South Lake Tahoe eyes new bear-box loan programs
SOUTH LAKE TAHOE, Calif. — Every summer, local bears’ lives are at risk. People visit the Sierra Nevada without knowing proper ways to interact with wildlife — including leaving trash out or treating bears as pets — that increase animal reliance on human food.
On June 23, Nevada governor Brian Sandoval declared July “Bear Logic” month, urging people to think like a bear in order to keep the animals alive and wild. This includes keeping all areas clean of waste, food and other items that attract bears.
Although emphasized in July, bear awareness is a year-round task — and South Lake Tahoe Basin Waste Management Authority and Tahoe Keys Property Owners Association are acting now.
The waste management authority kicked off Bear Logic month July 1 with a discussion about a bear-box loan program for the Basin, as well as a bear-box pilot program at Tahoe Keys. These programs highlight the use of bear-proof boxes that surround 32-gallon garbage cans and 64-gallon totes in residential areas.
The smaller boxes are already in use in South Lake Tahoe, but the loan program is new and focuses on residents with wildlife issues stemming from the inadequate containment of garbage. It seeks to make the boxes more affordable for those who need them.
“It seems like a good way of keeping waste where it should be,” Wendy David, mayor of South Lake Tahoe, said at the meeting.
Administration details of the loan program are still being worked out, and it has not been approved yet. Future meetings will determine who will administer and finance the program, according to the waste management authority.
Tahoe Truckee Sierra Disposal has already implemented a bear-box loan program, and South Tahoe Refuse & Recycling Services representatives expressed interest in meeting with experts from Tahoe and Truckee to further explore the project.
“We’re not opposed, but we want to do more research,” Jeff Tillman, South Tahoe Refuse president, said at the meeting.
The Tahoe Keys pilot program, if approved, will be an optional program for Keys residents looking for an alternative way to dispose of waste. Currently, the Keys offer approximately 30 dumpsters that comply with bear-proof ordinances.
According to John Marchini, South Tahoe Refuse co-owner, homeowners would sign up for a house service that includes purchase of a 300-pound, heavy-duty steel bear box and 64-gallon tote.
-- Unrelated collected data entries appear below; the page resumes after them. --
[Pantothenate biosynthesis, valine/L-aspartate => pantothenate (module M00119, partly present)]
(1) L-Valine <=> 3-Methyl-2-oxobutanoic acid. Reaction R01214 (KFK14_04325), as in step 5 of module M00019.
(2) 3-Methyl-2-oxobutanoic acid <=> 2-Dehydropantoate. 5,10-Methylenetetrahydrofolate + 3-Methyl-2-oxobutanoic acid + H2O <=> Tetrahydrofolate + 2-Dehydropantoate (R01226, EC 2.1.2.11). Catalysed by 3-methyl-2-oxobutanoate hydroxymethyltransferase: panB (KFK14_03845).
(3) 2-Dehydropantoate <=> (R)-Pantoate. Reaction R02472. No gene of this genome is placed on this step.
(4) New starting compound: L-Aspartate <=> beta-Alanine. Reaction R00489. No gene of this genome is placed on this step.
(5) (R)-Pantoate + beta-Alanine <=> Pantothenate. ATP + (R)-Pantoate + beta-Alanine <=> AMP + Diphosphate + Pantothenate (R02473, EC 6.3.2.1). Catalysed by pantoate--beta-alanine ligase: panC (KFK14_00645).

[Trehalose biosynthesis, D-glucose-1P => trehalose (module M00565, partly present)]
(1) D-Glucose 1-phosphate <=> ADP-glucose. ATP + D-Glucose 1-phosphate <=> Diphosphate + ADP-glucose (R00948, EC 2.7.7.27). Catalysed by glucose-1-phosphate adenylyltransferase: glgC (KFK14_04245).
(2) ADP-glucose <=> Amylose. ADP-glucose + Amylose <=> ADP + Amylose (R02421, EC 2.4.1.21). Catalysed by starch synthase: glgA (KFK14_04250).
(3) Amylose <=> Starch (R02110, EC 2.4.1.18). Catalysed by 1,4-alpha-glucan branching enzyme: glgB (KFK14_04240).
(4) Starch <=> Maltodextrin. Reaction R11261. No gene of this genome is placed on this step.
(5) Maltodextrin <=> 1-alpha-D-[(1->4)-alpha-D-Glucosyl](n-1)-alpha-D-glucopyranoside. Reaction R01824. No gene of this genome is placed on this step.
(6) 1-alpha-D-[(1->4)-alpha-D-Glucosyl](n-1)-alpha-D-glucopyranoside <=> alpha,alpha-Trehalose. Reaction R11256. No gene of this genome is placed on this step.

[C10-C20 isoprenoid biosynthesis, bacteria (module M00364, partly present)]
(1) Dimethylallyl diphosphate + Isopentenyl diphosphate <=> Geranyl diphosphate. Dimethylallyl diphosphate + Isopentenyl diphosphate <=> Diphosphate + Geranyl diphosphate (R01658, EC 2.5.1.1). Catalysed by farnesyl diphosphate synthase: KFK14_03920.
(2) Geranyl diphosphate + Isopentenyl diphosphate <=> trans,trans-Farnesyl diphosphate. Geranyl diphosphate + Isopentenyl diphosphate <=> Diphosphate + trans,trans-Farnesyl diphosphate (R02003, EC 2.5.1.10). Catalysed by farnesyl diphosphate synthase: KFK14_03920.
(3) trans,trans-Farnesyl diphosphate + Isopentenyl diphosphate <=> Geranylgeranyl diphosphate. Reaction R02061. No gene of this genome is placed on this step.

[Lutein biosynthesis, plants, lycopene => lutein (module M01040, partly present)]
(1) Lycopene <=> delta-Carotene. Reaction R06963. No gene of this genome is placed on this step.
(2) delta-Carotene <=> alpha-Carotene (R06962, EC 5.5.1.19). Catalysed by lycopene beta-cyclase: crtY.
(3) alpha-Carotene <=> Zeinoxanthin. alpha-Carotene + 2 Reduced ferredoxin + H+ + Oxygen <=> Zeinoxanthin + 2 Oxidized ferredoxin + H2O (R07530, EC 1.14.15.24). Catalysed by beta-carotene 3-hydroxylase: KFK14_03410.
(4) Zeinoxanthin <=> Lutein. Reaction R07531. No gene of this genome is placed on this step.

[Further reactions]
  Delta7-Avenasterol <=> 5-Dehydroavenasterol. Delta7-Avenasterol + 2 Ferrocytochrome b5 + Oxygen + 2 H+ <=> 5-Dehydroavenasterol + 2 Ferricytochrome b5 + 2 H2O (R07486, EC 1.14.19.20). Catalysed by Delta7-sterol 5-desaturase: KFK14_00390.
  Episterol <=> 5-Dehydroepisterol. Episterol + 2 Ferrocytochrome b5 + Oxygen + 2 H+ <=> 5-Dehydroepisterol + 2 Ferricytochrome b5 + 2 H2O (R07491, EC 1.14.19.20). Catalysed by Delta7-sterol 5-desaturase: KFK14_00390.
  3-Oxo-OPC8-CoA <=> OPC6-CoA. OPC6-CoA + Acetyl-CoA <=> CoA + 3-Oxo-OPC8-CoA (R07891, EC 2.3.1.16). Catalysed by acetyl-CoA acyltransferase: KFK14_05630, KFK14_10735.
  3-Oxo-OPC6-CoA <=> OPC4-CoA. OPC4-CoA + Acetyl-CoA <=> CoA + 3-Oxo-OPC6-CoA (R07895, EC 2.3.1.16). Catalysed by acetyl-CoA acyltransferase: KFK14_05630, KFK14_10735.
  3-Oxo-OPC4-CoA <=> (+)-7-Isojasmonic acid CoA. (+)-7-Isojasmonic acid CoA + Acetyl-CoA <=> CoA + 3-Oxo-OPC4-CoA (R07899, EC 2.3.1.16). Catalysed by acetyl-CoA acyltransferase: KFK14_05630, KFK14_10735.
  Acetyl-CoA <=> Acetoacetyl-CoA. 2 Acetyl-CoA <=> CoA + Acetoacetyl-CoA (R00238, EC 2.3.1.16, 2.3.1.9). Catalysed by acetyl-CoA C-acetyltransferase: KFK14_03540, KFK14_04740, KFK14_04795, KFK14_05405, KFK14_05630, KFK14_07610, KFK14_10735, KFK14_11000, KFK14_12290, KFK14_16125, bktB (KFK14_17995), bktB (KFK14_20860), KFK14_21520, KFK14_22190, KFK14_23105, KFK14_23120.
  2-Phosphoglycolate <=> Glycolate. 2-Phosphoglycolate + H2O <=> Glycolate + Orthophosphate (R01334, EC 3.1.3.18). Catalysed by phosphoglycolate phosphatase: KFK14_02440, KFK14_06200.
  Hydrogen peroxide <=> Oxygen. 2 Hydrogen peroxide <=> Oxygen + 2 H2O (R00009, EC 1.11.1.6). Catalysed by catalase: KFK14_19315.
  Glycine <=> L-Serine. 5,10-Methylenetetrahydrofolate + Glycine + H2O <=> Tetrahydrofolate + L-Serine (R00945, EC 2.1.2.1). Catalysed by glycine hydroxymethyltransferase: KFK14_13310.
  Hydroxypyruvate <=> D-Glycerate. D-Glycerate + NAD+ <=> Hydroxypyruvate + NADH + H+ (R01388, EC 1.1.1.26). Catalysed by glyoxylate reductase: KFK14_14300.
  Glycine <=> Ammonia. Glycine + Tetrahydrofolate + NAD+ <=> 5,10-Methylenetetrahydrofolate + Ammonia + CO2 + NADH + H+ (R01221, EC 1.4.1.27). Catalysed by glycine cleavage system P protein (glycine dehydrogenase) subunit 1: gcvPA (KFK14_15465); glycine cleavage system P protein (glycine dehydrogenase) subunit 2: gcvPB (KFK14_15460); dihydrolipoyl dehydrogenase: lpdA (KFK14_01865), lpdA (KFK14_07190), lpdA (KFK14_12240); glycine cleavage system T protein (aminomethyltransferase): gcvT (KFK14_15475); glycine cleavage system H protein: gcvH (KFK14_15470).
  Demethylmenaquinol <=> Menaquinol. Demethylmenaquinol + S-Adenosyl-L-methionine <=> Menaquinol + S-Adenosyl-L-homocysteine (R09736, EC 2.1.1.163). Catalysed by demethylmenaquinone methyltransferase / 2-methoxy-6-polyprenyl-1,4-benzoquinol methylase: KFK14_23725.
  D-Fructose 6-phosphate <=> D-Mannose 6-phosphate. D-Mannose 6-phosphate <=> D-Fructose 6-phosphate (R00772, EC 5.3.1.8). Catalysed by mannose-6-phosphate isomerase: KFK14_14740; mannose-1-phosphate guanylyltransferase / mannose-6-phosphate isomerase: KFK14_15110.
  D-Mannose 6-phosphate <=> D-Mannose 1-phosphate (R01818, EC 5.4.2.8). Catalysed by phosphomannomutase: KFK14_00630.
  D-Mannose 1-phosphate <=> GDP-mannose. GTP + D-Mannose 1-phosphate <=> Diphosphate + GDP-mannose (R00885, EC 2.7.7.13). Catalysed by mannose-1-phosphate guanylyltransferase / mannose-6-phosphate isomerase: KFK14_15110.
  L-Galactose <=> L-Galactono-1,4-lactone. L-Galactose + NAD+ <=> L-Galactono-1,4-lactone + NADH + H+ (R07675, EC 1.1.1.122). Catalysed by D-threo-aldose 1-dehydrogenase: KFK14_05160.
  Glycine <=> 5-Aminolevulinate. Succinyl-CoA + Glycine <=> 5-Aminolevulinate + CoA + CO2 (R00830, EC 2.3.1.37). Catalysed by 5-aminolevulinate synthase: hemA (KFK14_14435).
  Anthraniloyl-CoA <=> 2-Methylquinolin-4-ol. Anthraniloyl-CoA + 2 Malonyl-CoA <=> 2-Methylquinolin-4-ol + 3 CO2 + 3 CoA (R12049, EC 2.3.1.-). Catalysed by acyl carrier protein: KFK14_04005.
  Indoleglycerol phosphate <=> Indole. Indoleglycerol phosphate <=> Indole + D-Glyceraldehyde 3-phosphate (R02340, EC 4.2.1.20). Catalysed by tryptophan synthase alpha chain: trpA; tryptophan synthase beta chain: trpB.
  L-Methionine <=> S-Adenosyl-L-methionine. Orthophosphate + Diphosphate + S-Adenosyl-L-methionine <=> ATP + L-Methionine + H2O (R00177, EC 2.5.1.6). Catalysed by S-adenosylmethionine synthetase: metK (KFK14_04305).
  L-Tryptophan <=> 7-Chloro-L-tryptophan. L-Tryptophan + FADH2 + Cl- + Oxygen + H+ <=> 7-Chloro-L-tryptophan + FAD + 2 H2O (R09570, EC 1.14.19.9). Catalysed by tryptophan 7-halogenase: KFK14_01990.
  Canthaxanthin <=> Phoenicoxanthin. Canthaxanthin + 2 Reduced ferredoxin + H+ + Oxygen <=> Phoenicoxanthin + 2 Oxidized ferredoxin + H2O (R07568, EC 1.14.15.24). Catalysed by beta-carotene 3-hydroxylase: KFK14_03410.
  Phoenicoxanthin <=> Astaxanthin. Phoenicoxanthin + 2 Reduced ferredoxin + H+ + Oxygen <=> Astaxanthin + 2 Oxidized ferredoxin + H2O (R07572, EC 1.14.15.24). Catalysed by beta-carotene 3-hydroxylase: KFK14_03410.
  L-Arogenate <=> L-Tyrosine. L-Arogenate + NAD+ <=> L-Tyrosine + CO2 + NADH + H+ (R00732, EC 1.3.1.43). Catalysed by cyclohexadieny/prephenate dehydrogenase: KFK14_01145.
  L-Arogenate <=> L-Phenylalanine. L-Arogenate <=> L-Phenylalanine + H2O + CO2 (R00691, EC 4.2.1.51). Catalysed by prephenate dehydratase: KFK14_17320.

The 64-gallon totes are only being offered to Tahoe Keys residents wishing to participate in the pilot program, as they require pickup by a special truck with lifting equipment. To avoid duplication of trucks and labor, South Tahoe Refuse only has the means to use the special truck on the Keys’ one-day-a-week garbage service.
According to a representative from McCain, Inc. — the company building the boxes — pricing is not finalized, but is estimated to be approximately $899 for a single 64-gallon tote. For bear-boxes that hold two 64-gallon totes, pricing is expected to be $1,199 to $1,299. House service fee is an additional $3.80 per tote, per month.
Before taking further steps, South Tahoe Refuse and Tahoe Keys Property Owners Association are finalizing and defining ideas in order to have a solidified plan to bring to the Tahoe Regional Planning Agency.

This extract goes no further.